• What you have to do
The exercise asks for every line of the data to be reproduced exactly.

• Raw data
46. 9-methyl-trans-dec-2-enoyl-ACPNAD+ oxidoreductase (A-specific), EC 1.3.1.9
   9-methyl-trans-dec-2-enoyl-ACP + H+ + NADH → 9-methyl-decanoyl-ACP + NAD+  (cytosol)
   Genes: fabI [SF1293]

47. 9-methyl-decanoyl-ACPmalonyl-[acyl-carrier-protein] C-acyltransferase (decarboxylating), EC 2.3.1.41
   9-methyl-decanoyl-ACP + H+ + Malonyl-[acyl-carrier protein] → 11-methyl-3-oxo-dodecanoyl-ACP + acyl carrier protein + CO2  (cytosol)
   Genes: fabF [SF1099] and fabH [SF1095]

48. 11-methyl-3-oxo-dodecanoyl-ACPNADP+ oxidoreductase, EC 1.1.1.100
   11-methyl-3-oxo-dodecanoyl-ACP + H+ + NADPH ⇌ 11-methyl-3-hydroxy-dodecanoyl-ACP + NADP+  (cytosol)
   Genes: fabG [SF4282] or fabG [SF1097]

49. 11-methyl-3-hydroxy-dodecanoyl-ACP hydro-lyase, EC 4.2.1.59
   11-methyl-3-hydroxy-dodecanoyl-ACP → 11-methyl-trans-dodec-2-enoyl-ACP + H2O  (cytosol)

50. 11-methyl-trans-dodec-2-enoyl-ACPNAD+ oxidoreductase (A-specific), EC 1.3.1.9
   11-methyl-trans-dodec-2-enoyl-ACP + H+ + NADH → 11-methyl-dodecanoyl-ACP + NAD+  (cytosol)
   Genes: fabI [SF1293]

51. 4-methyl-3-oxo-hexanoyl-ACPmalonyl-[acyl-carrier-protein] C-acyltransferase (decarboxylating), EC 2.3.1.41
   2-methylbutanoyl-ACP,2-methylbutyryl-ACP + H+ + Malonyl-[acyl-carrier protein] → 4-methyl-3-oxo-hexanoyl-ACP + acyl carrier protein + CO2  (cytosol)
   Genes: fabH [SF1095] and fabF [SF1099]

52. 4-methyl-3-oxo-hexanoyl-ACPNADP+ oxidoreductase, EC 1.1.1.100
   4-methyl-3-oxo-hexanoyl-ACP + H+ + NADPH ⇌ 4-methyl-3-hydroxy-hexanoyl-ACP + NADP+  (cytosol)
   Genes: fabG [SF4282] or fabG [SF1097]

53. 4-methyl-3-hydroxy-hexanoyl-ACP hydro-lyase, EC 4.2.1.59
   4-methyl-3-hydroxy-hexanoyl-ACP → 4-methyl-trans-hex-2-enoyl-ACP + H2O  (cytosol)

54. 4-methyl-trans-hex-2-enoyl-ACPNAD+ oxidoreductase (A-specific), EC 1.3.1.9
   4-methyl-trans-hex-2-enoyl-ACP + H+ + NADH → 4-methyl-hexanoyl-ACP + NAD+  (cytosol)
   Genes: fabI [SF1293]

55. 4-methyl-hexanoyl-ACPmalonyl-[acyl-carrier-protein] C-acyltransferase (decarboxylating), EC 2.3.1.41
   4-methyl-hexanoyl-ACP + H+ + Malonyl-[acyl-carrier protein] → 6-methyl-3-oxo-octanoyl-ACP + acyl carrier protein + CO2  (cytosol)
   Genes: fabH [SF1095] and fabF [SF1099]

56. 6-methyl-3-oxo-octanoyl-ACPNADP+ oxidoreductase, EC 1.1.1.100
   6-methyl-3-oxo-octanoyl-ACP + H+ + NADPH ⇌ 6-methyl-3-hydroxy-octanoyl-ACP + NADP+  (cytosol)
   Genes: fabG [SF1097] or fabG [SF4282]

57. 6-methyl-3-hydroxy-octanoyl-ACP hydro-lyase, EC 4.2.1.59
   6-methyl-3-hydroxy-octanoyl-ACP → 6-methyl-trans-oct-2-enoyl-ACP + H2O  (cytosol)

58. 6-methyl-trans-oct-2-enoyl-ACPNAD+ oxidoreductase (A-specific), EC 1.3.1.9
   6-methyl-trans-oct-2-enoyl-ACP + H+ + NADH → 6-methyl-octanoyl-ACP + NAD+  (cytosol)
   Genes: fabI [SF1293]

59. 6-methyl-octanoyl-ACPmalonyl-[acyl-carrier-protein] C-acyltransferase (decarboxylating), EC 2.3.1.41
   6-methyl-octanoyl-ACP + H+ + Malonyl-[acyl-carrier protein] → 8-methyl-3-oxo-decanoyl-ACP + acyl carrier protein + CO2  (cytosol)
   Genes: fabH [SF1095] and fabF [SF1099]

60. 8-methyl-3-oxo-decanoyl-ACPNADP+ oxidoreductase, EC 1.1.1.100
   8-methyl-3-oxo-decanoyl-ACP + H+ + NADPH ⇌ 8-methyl-3-hydroxy-decanoyl-ACP + NADP+  (cytosol)
   Genes: fabG [SF1097] or fabG [SF4282]

61. 8-methyl-3-hydroxy-decanoyl-ACP hydro-lyase, EC 4.2.1.59
   8-methyl-3-hydroxy-decanoyl-ACP → 8-methyl-trans-dec-2-enoyl-ACP + H2O  (cytosol)

62. 8-methyl-trans-dec-2-enoyl-ACPNAD+ oxidoreductase (A-specific), EC 1.3.1.9
   8-methyl-trans-dec-2-enoyl-ACP + H+ + NADH → 8-methyl-decanoyl-ACP + NAD+  (cytosol)
   Genes: fabI [SF1293]

63. 8-methyl-decanoyl-ACPmalonyl-[acyl-carrier-protein] C-acyltransferase (decarboxylating), EC 2.3.1.41
   8-methyl-decanoyl-ACP + H+ + Malonyl-[acyl-carrier protein] → 10-methyl-3-oxo-dodecanoyl-ACP + acyl carrier protein + CO2  (cytosol)
   Genes: fabF [SF1099] and fabH [SF1095]

64. 10-methyl-3-oxo-dodecanoyl-ACPNADP+ oxidoreductase, EC 1.1.1.100
   10-methyl-3-oxo-dodecanoyl-ACP + H+ + NADPH ⇌ 10-methyl-3-hydroxy-dodecanoyl-ACP + NADP+  (cytosol)
   Genes: fabG [SF1097] or fabG [SF4282]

• Answer box
46. 9-methyl-trans-dec-2-enoyl-ACPNAD+ oxidoreductase (A-specific), EC 1.3.1.9
   9-methyl-trans-dec-2-enoyl-ACP + H+ + NADH → 9-methyl-decanoyl-ACP + NAD+  (cytosol)
   Genes: fabI [SF1293]

47. 9-methyl-decanoyl-ACPmalonyl-[acyl-carrier-protein] C-acyltransferase (decarboxylating), EC 2.3.1.41
   9-methyl-decanoyl-ACP + H+ + Malonyl-[acyl-carrier protein] → 11-methyl-3-oxo-dodecanoyl-ACP + acyl carrier protein + CO2  (cytosol)
   Genes: fabF [SF1099] and fabH [SF1095]

48. 11-methyl-3-oxo-dodecanoyl-ACPNADP+ oxidoreductase, EC 1.1.1.100
   11-methyl-3-oxo-dodecanoyl-ACP + H+ + NADPH ⇌ 11-methyl-3-hydroxy-dodecanoyl-ACP + NADP+  (cytosol)
   Genes: fabG [SF4282] or fabG [SF1097]

49. 11-methyl-3-hydroxy-dodecanoyl-ACP hydro-lyase, EC 4.2.1.59
   11-methyl-3-hydroxy-dodecanoyl-ACP → 11-methyl-trans-dodec-2-enoyl-ACP + H2O  (cytosol)

50. 11-methyl-trans-dodec-2-enoyl-ACPNAD+ oxidoreductase (A-specific), EC 1.3.1.9
   11-methyl-trans-dodec-2-enoyl-ACP + H+ + NADH → 11-methyl-dodecanoyl-ACP + NAD+  (cytosol)
   Genes: fabI [SF1293]

51. 4-methyl-3-oxo-hexanoyl-ACPmalonyl-[acyl-carrier-protein] C-acyltransferase (decarboxylating), EC 2.3.1.41
   2-methylbutanoyl-ACP,2-methylbutyryl-ACP + H+ + Malonyl-[acyl-carrier protein] → 4-methyl-3-oxo-hexanoyl-ACP + acyl carrier protein + CO2  (cytosol)
   Genes: fabH [SF1095] and fabF [SF1099]

52. 4-methyl-3-oxo-hexanoyl-ACPNADP+ oxidoreductase, EC 1.1.1.100
   4-methyl-3-oxo-hexanoyl-ACP + H+ + NADPH ⇌ 4-methyl-3-hydroxy-hexanoyl-ACP + NADP+  (cytosol)
   Genes: fabG [SF4282] or fabG [SF1097]

53. 4-methyl-3-hydroxy-hexanoyl-ACP hydro-lyase, EC 4.2.1.59
   4-methyl-3-hydroxy-hexanoyl-ACP → 4-methyl-trans-hex-2-enoyl-ACP + H2O  (cytosol)

54. 4-methyl-trans-hex-2-enoyl-ACPNAD+ oxidoreductase (A-specific), EC 1.3.1.9
   4-methyl-trans-hex-2-enoyl-ACP + H+ + NADH → 4-methyl-hexanoyl-ACP + NAD+  (cytosol)
   Genes: fabI [SF1293]

55. 4-methyl-hexanoyl-ACPmalonyl-[acyl-carrier-protein] C-acyltransferase (decarboxylating), EC 2.3.1.41
   4-methyl-hexanoyl-ACP + H+ + Malonyl-[acyl-carrier protein] → 6-methyl-3-oxo-octanoyl-ACP + acyl carrier protein + CO2  (cytosol)
   Genes: fabH [SF1095] and fabF [SF1099]

56. 6-methyl-3-oxo-octanoyl-ACPNADP+ oxidoreductase, EC 1.1.1.100
   6-methyl-3-oxo-octanoyl-ACP + H+ + NADPH ⇌ 6-methyl-3-hydroxy-octanoyl-ACP + NADP+  (cytosol)
   Genes: fabG [SF1097] or fabG [SF4282]

57. 6-methyl-3-hydroxy-octanoyl-ACP hydro-lyase, EC 4.2.1.59
   6-methyl-3-hydroxy-octanoyl-ACP → 6-methyl-trans-oct-2-enoyl-ACP + H2O  (cytosol)

58. 6-methyl-trans-oct-2-enoyl-ACPNAD+ oxidoreductase (A-specific), EC 1.3.1.9
   6-methyl-trans-oct-2-enoyl-ACP + H+ + NADH → 6-methyl-octanoyl-ACP + NAD+  (cytosol)
   Genes: fabI [SF1293]

59. 6-methyl-octanoyl-ACPmalonyl-[acyl-carrier-protein] C-acyltransferase (decarboxylating), EC 2.3.1.41
   6-methyl-octanoyl-ACP + H+ + Malonyl-[acyl-carrier protein] → 8-methyl-3-oxo-decanoyl-ACP + acyl carrier protein + CO2  (cytosol)
   Genes: fabH [SF1095] and fabF [SF1099]

60. 8-methyl-3-oxo-decanoyl-ACPNADP+ oxidoreductase, EC 1.1.1.100
   8-methyl-3-oxo-decanoyl-ACP + H+ + NADPH ⇌ 8-methyl-3-hydroxy-decanoyl-ACP + NADP+  (cytosol)
   Genes: fabG [SF1097] or fabG [SF4282]

61. 8-methyl-3-hydroxy-decanoyl-ACP hydro-lyase, EC 4.2.1.59
   8-methyl-3-hydroxy-decanoyl-ACP → 8-methyl-trans-dec-2-enoyl-ACP + H2O  (cytosol)

62. 8-methyl-trans-dec-2-enoyl-ACPNAD+ oxidoreductase (A-specific), EC 1.3.1.9
   8-methyl-trans-dec-2-enoyl-ACP + H+ + NADH → 8-methyl-decanoyl-ACP + NAD+  (cytosol)
   Genes: fabI [SF1293]

63. 8-methyl-decanoyl-ACPmalonyl-[acyl-carrier-protein] C-acyltransferase (decarboxylating), EC 2.3.1.41
   8-methyl-decanoyl-ACP + H+ + Malonyl-[acyl-carrier protein] → 10-methyl-3-oxo-dodecanoyl-ACP + acyl carrier protein + CO2  (cytosol)
   Genes: fabF [SF1099] and fabH [SF1095]

64. 10-methyl-3-oxo-dodecanoyl-ACPNADP+ oxidoreductase, EC 1.1.1.100
   10-methyl-3-oxo-dodecanoyl-ACP + H+ + NADPH ⇌ 10-methyl-3-hydroxy-dodecanoyl-ACP + NADP+  (cytosol)
   Genes: fabG [SF1097] or fabG [SF4282]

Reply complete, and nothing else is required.